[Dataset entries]
Paper: PMC4482623 (part 37 of 41)
Source: Rummagene, which extracts columns of genes from supplementary tables. Genes are given as human symbols even where the study used another organism, and not in the table's order.

Column: pone.0130743.s007.xls-Top_15-Unnamed_11
Paper: PMC6312402 (part 3 of 14)
Source: Rummagene, which extracts columns of genes from supplementary tables. Genes are given as human symbols even where the study used another organism, and not in the table's order.

Column: elife-41460-supp2.xlsx-DTKP_1-GeneID; elife-41460-supp2.xlsx-DTKP_2-GeneID
Caption: in most cases more than 90% of bEXOmiRs were recovered upon EV fraction sequencing (**Supplementary file 2**)  Data from all sublibrary screens with bEXOmiR recovery rates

§ **What the exercise asks**:
Set down exactly the line with "Paper: PMC6312402 (part 3 of 14)" and each line after it up to the end of the records, adding nothing.

§ **Written solution**:
Paper: PMC6312402 (part 3 of 14)
Source: Rummagene, which extracts columns of genes from supplementary tables. Genes are given as human symbols even where the study used another organism, and not in the table's order.

Column: elife-41460-supp2.xlsx-DTKP_1-GeneID; elife-41460-supp2.xlsx-DTKP_2-GeneID
Caption: in most cases more than 90% of bEXOmiRs were recovered upon EV fraction sequencing (**Supplementary file 2**)  Data from all sublibrary screens with bEXOmiR recovery rates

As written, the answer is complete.